[Records from a collection]
◆ ◆ ◆

One subsystem of SRR9220011.asm1 (Gibbons-Lab/2021_microbiome_course_data), a genome-scale metabolic model of an organism or community that the file does not name: 6 reactions and 4 genes.
The model file names no subsystems; reactions are grouped by the subsystem or pathway that their identifiers have in BiGG, VMH, KEGG or MetaCyc.

- ATP + CoA + Propionate (n-C3:0) => AMP + Propanoyl-CoA + Diphosphate in the cytosol. Acetyl-CoA synthase (propionate) (EC 6.2.1.17), encoded by k141_23_74 or k141_43_135.
- CoA + Propionyladenylate <=> AMP + Propanoyl-CoA in the cytosol. PACPT_1, encoded by k141_43_135.
- ATP + Bicarbonate + Propanoyl-CoA => ADP + H+ + (S)-Methylmalonyl-CoA + Phosphate in the cytosol. Propionyl-CoA carboxylase (EC 6.4.1.3), encoded by k141_106_131.
- FAD + Propanoyl-CoA <=> FADH2 + Propenoyl-CoA in the cytosol. PPNDH2, encoded by k141_117_12.
- ATP + Propionate (n-C3:0) <=> Propionyladenylate + Diphosphate in the cytosol. APAT_1, encoded by k141_43_135.
- CoA + (S)-Methylmalonate semialdehyde + NAD+ => CO2 + NADH + Propanoyl-CoA in the cytosol. (S)-Methylmalonate semialdehyde:NAD+ oxidoreductase (CoA-propanoylating) (EC 1.2.1.27), encoded by k141_117_12.

Genes: k141_23_74, k141_43_135, k141_117_12, k141_106_131

Subsystem: Propanoate metabolism
Siroheme biosynthesis, glutamyl-tRNA => siroheme (module M00846, complete in this genome):
1. L-Glutamyl-tRNA(Glu) => (S)-4-Amino-5-oxopentanoate. Reaction R04109 (C813_02120), as in step 2 of module M00121.
2. (S)-4-Amino-5-oxopentanoate => 5-Aminolevulinate. Reaction R02272 (C813_11010), as in step 3 of module M00121.
3. 5-Aminolevulinate => Porphobilinogen. Reaction R00036 (C813_10235), as in step 4 of module M00121.
4. Porphobilinogen => Hydroxymethylbilane. Reaction R00084 (C813_14505), as in step 5 of module M00121.
5. Hydroxymethylbilane => Uroporphyrinogen III. Reaction R03165 (C813_14510), as in step 6 of module M00121.
6. Uroporphyrinogen III => Precorrin 2. 2 S-Adenosyl-L-methionine + Uroporphyrinogen III <=> 2 S-Adenosyl-L-homocysteine + Precorrin 2 (R03194, EC 2.1.1.107). Catalysed by uroporphyrin-III C-methyltransferase / precorrin-2 dehydrogenase / sirohydrochlorin ferrochelatase: C813_17300, C813_20115; uroporphyrin-III C-methyltransferase: C813_14515.
7. Precorrin 2 => Sirohydrochlorin. Precorrin 2 + NAD+ <=> Sirohydrochlorin + NADH + H+ (R03947, EC 1.3.1.76). Catalysed by uroporphyrin-III C-methyltransferase / precorrin-2 dehydrogenase / sirohydrochlorin ferrochelatase: C813_17300, C813_20115.
8. Sirohydrochlorin => Siroheme. Siroheme + 2 H+ <=> Fe2+ + Sirohydrochlorin (R02864, EC 4.99.1.4). Catalysed by uroporphyrin-III C-methyltransferase / precorrin-2 dehydrogenase / sirohydrochlorin ferrochelatase: C813_17300, C813_20115.

Ubiquinone biosynthesis, O2-independent, prokaryotes, chorismate (+ polyprenyl-PP) => ubiquinol (module M00989, complete in this genome):
1. Chorismate <=> 4-Hydroxybenzoate. Reaction R01302 (C813_13850), as in step 1 of module M00117.
2. 4-Hydroxybenzoate + all-trans-Polyprenyl diphosphate => 4-Hydroxy-3-polyprenylbenzoate. Reaction R05000 (C813_13845), as in step 2 of module M00117.
3. 4-Hydroxy-3-polyprenylbenzoate => 2-Polyprenylphenol. Reaction R04985 (C813_14335, C813_23010), as in step 3 of module M00117.
4. 2-Polyprenylphenol => 2-Polyprenyl-6-hydroxyphenol. 2-Polyprenylphenol + Prephenate + Acceptor <=> 2-Polyprenyl-6-hydroxyphenol + Phenylpyruvate + CO2 + Reduced acceptor (R13439, EC 1.97.1.15). Catalysed by 2-(all-trans-polyprenyl)phenol 6-hydroxylase (prephenate) UbiU: C813_18330; 2-(all-trans-polyprenyl)phenol 6-hydroxylase (prephenate) UbiV: C813_18325.
5. 2-Polyprenyl-6-hydroxyphenol => 2-Polyprenyl-6-methoxyphenol. Reaction R08769 (C813_23305), as in step 5 of module M00117.
6. 2-Polyprenyl-6-methoxyphenol => 2-Methoxy-6-all-trans-polyprenyl-1,4-benzoquinol. 2-Polyprenyl-6-methoxyphenol + Prephenate + Acceptor <=> 2-Methoxy-6-all-trans-polyprenyl-1,4-benzoquinol + Phenylpyruvate + CO2 + Reduced acceptor (R13440, EC 1.97.1.15). Catalysed by 2-(all-trans-polyprenyl)phenol 6-hydroxylase (prephenate) UbiU: C813_18330; 2-(all-trans-polyprenyl)phenol 6-hydroxylase (prephenate) UbiV: C813_18325.
7. 2-Methoxy-6-all-trans-polyprenyl-1,4-benzoquinol => 5-Methoxy-2-methyl-3-(all-trans-polyprenyl)benzene-1,4-diol. Reaction R09737 (C813_14375), as in step 7 of module M00117.
8. 5-Methoxy-2-methyl-3-(all-trans-polyprenyl)benzene-1,4-diol => 3-Demethylubiquinol. 5-Methoxy-2-methyl-3-(all-trans-polyprenyl)benzene-1,4-diol + Prephenate + Acceptor <=> 3-Demethylubiquinol + Phenylpyruvate + CO2 + Reduced acceptor (R13441, EC 1.97.1.15). Catalysed by 2-(all-trans-polyprenyl)phenol 6-hydroxylase (prephenate) UbiU: C813_18330; 2-(all-trans-polyprenyl)phenol 6-hydroxylase (prephenate) UbiV: C813_18325.
9. 3-Demethylubiquinol => Ubiquinol. Reaction R12657 (C813_23305), as in step 9 of module M00117.
Zeatin biosynthesis in Rickettsia canadensis str. CA410
Subsystem of Path2Models BMID000000140360, a genome-scale metabolic model of Rickettsia canadensis str. CA410. It holds 1 reaction and 1 gene.
The model assigns no subsystems; reactions are grouped by the KEGG pathway of their KEGG reaction. Arrows are two-way because the pipeline did not curate directions.

1. delta2-isopentenyl-diphosphate:tRNA isopentenyltransferase (MNXR59223_i), EC 2.5.1.75, 2.5.1.8
   Dimethylallyl diphosphate + polynucleotide <-> diphosphate(3-) + tRNA containing 6-isopentenyladenosine  (intracellular)
   Genes: RCA_02690
51. anteisopentadecanoyl-lipoteichoic acid synthesis (n=24), linked, N-acetylglucosamine substituted, EC 2.7.8.-
   Anteisopentadecanoyllipoteichoic acid (n=24), linked, unsubstituted + 24 UDP-N-acetyl-alpha-D-glucosamine(2-) <=> Anteisopentadecanoyllipoteichoic acid (n=24), linked, N-acetyl-D-glucosamine + 24 proton + 24 UDP  (cytosol)
   Genes: EFQG_RS16905

52. isotetradecanoyl-lipoteichoic acid synthesis (n=24), linked, N-acetylglucosamine substituted, EC 2.7.8.-
   Isotetradecanoyllipoteichoic acid (n=24), linked, unsubstituted + 24 UDP-N-acetyl-alpha-D-glucosamine(2-) <=> 24 proton + Isotetradecanoyllipoteichoic acid (n=24), linked, N-acetyl-D-glucosamine + 24 UDP  (cytosol)
   Genes: EFQG_RS16905

53. isopentadecanoyl-lipoteichoic acid synthesis (n=24), linked, N-acetylglucosamine substituted, EC 2.7.8.-
   Isopentadecanoyllipoteichoic acid (n=24), linked, unsubstituted + 24 UDP-N-acetyl-alpha-D-glucosamine(2-) <=> 24 proton + Isopentadecanoyllipoteichoic acid (n=24), linked, N-acetyl-D-glucosamine + 24 UDP  (cytosol)
   Genes: EFQG_RS16905

54. isohexadecanoyl-lipoteichoic acid synthesis (n=24), linked, N-acetylglucosamine substituted, EC 2.7.8.-
   Isohexadecanoyllipoteichoic acid (n=24), linked, unsubstituted + 24 UDP-N-acetyl-alpha-D-glucosamine(2-) <=> 24 proton + Isohexadecanoyllipoteichoic acid (n=24), linked, N-acetyl-D-glucosamine + 24 UDP  (cytosol)
   Genes: EFQG_RS16905

55. UDP-N-acetylenolpyruvoylglucosamine reductase, EC 1.1.1.158
   proton + Nicotinamide adenine dinucleotide phosphate - reduced + UDP-N-acetyl-3-O-(1-carboxyvinyl)-D-glucosamine => Nicotinamide adenine dinucleotide phosphate + UDP-N-acetylmuramate  (cytosol)
   Genes: EFQG_RS11800 or murB

56. UDP-N-acetylmuramoyl-L-alanine synthetase, EC 6.3.2.8
   L-alanine + ATP + UDP-N-acetylmuramate => ADP + proton + hydrogenphosphate + UDP-N-acetylmuramoyl-L-alanine  (cytosol)
   Genes: EFQG_RS16335

57. UDP-N-acetylmuramoyl-L-alanyl-D-glutamate synthetase, EC 6.3.2.9
   ATP + D-Glutamate + UDP-N-acetylmuramoyl-L-alanine => ADP + proton + hydrogenphosphate + UDP-N-acetylmuramoyl-L-alanyl-D-glutamate  (cytosol)
   Genes: EFQG_RS11035 or murD

58. UDP-N-acetylmuramoyl-L-alanyl-D-glutamate:L-lysine ligase
   ATP + L-lysine + UDP-N-acetylmuramoyl-L-alanyl-D-glutamate <=> ADP + proton + hydrogenphosphate + UDP-N-acetylmuramoyl-L-alanyl-alpha-D-glutamyl-L-lysine  (cytosol)
   Genes: E6A31_RS08000 or EFQG_RS18045

59. UDP-N-acetylmuramoyl-L-alanyl-D-glutamyl-meso-2,6-diaminopimelate synthetase, EC 6.3.2.13
   meso-2,6-Diaminoheptanedioate + ATP + UDP-N-acetylmuramoyl-L-alanyl-D-glutamate => ADP + proton + hydrogenphosphate + UDP-N-acetylmuramoyl-L-alanyl-D-gamma-glutamyl-meso-2,6-diaminopimelate  (cytosol)
   Genes: E6A31_RS09935

60. UDP-N-acetylmuramoyl-L-alanyl-D-glutamyl-meso-2,6-diaminopimeloyl-D-alanyl-D-alanine synthetase, EC 6.3.2.15
   D-Alanyl-D-alanine + ATP + UDP-N-acetylmuramoyl-L-alanyl-D-gamma-glutamyl-meso-2,6-diaminopimelate => ADP + proton + hydrogenphosphate + UDP-N-acetylmuramoyl-L-alanyl-D-glutamyl-meso-2,6-diaminopimeloyl-D-alanyl-D-alanine  (cytosol)
   Genes: WP_002305320.1

61. UDP-N-acetylmuramate:NADP+ oxidoreductase
   proton + Nicotinamide adenine dinucleotide - reduced + UDP-N-acetyl-3-O-(1-carboxyvinyl)-D-glucosamine => Nicotinamide adenine dinucleotide + UDP-N-acetylmuramate  (cytosol)
   Genes: murB

62. Undecaprenyl diphosphate synthase, EC 2.5.1.31
   Farnesyl diphosphate + 8 Isopentenyl diphosphate => 8 Diphosphate + Undecaprenyl diphosphate  (cytosol)
   Genes: EFQG_RS16865

Subsystem: Cell wall biosynthesis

◆ ◆ ◆

Task goal =>
Find how many lines of the preceding data contain "canadensis", and answer with that number only.

Result =>
2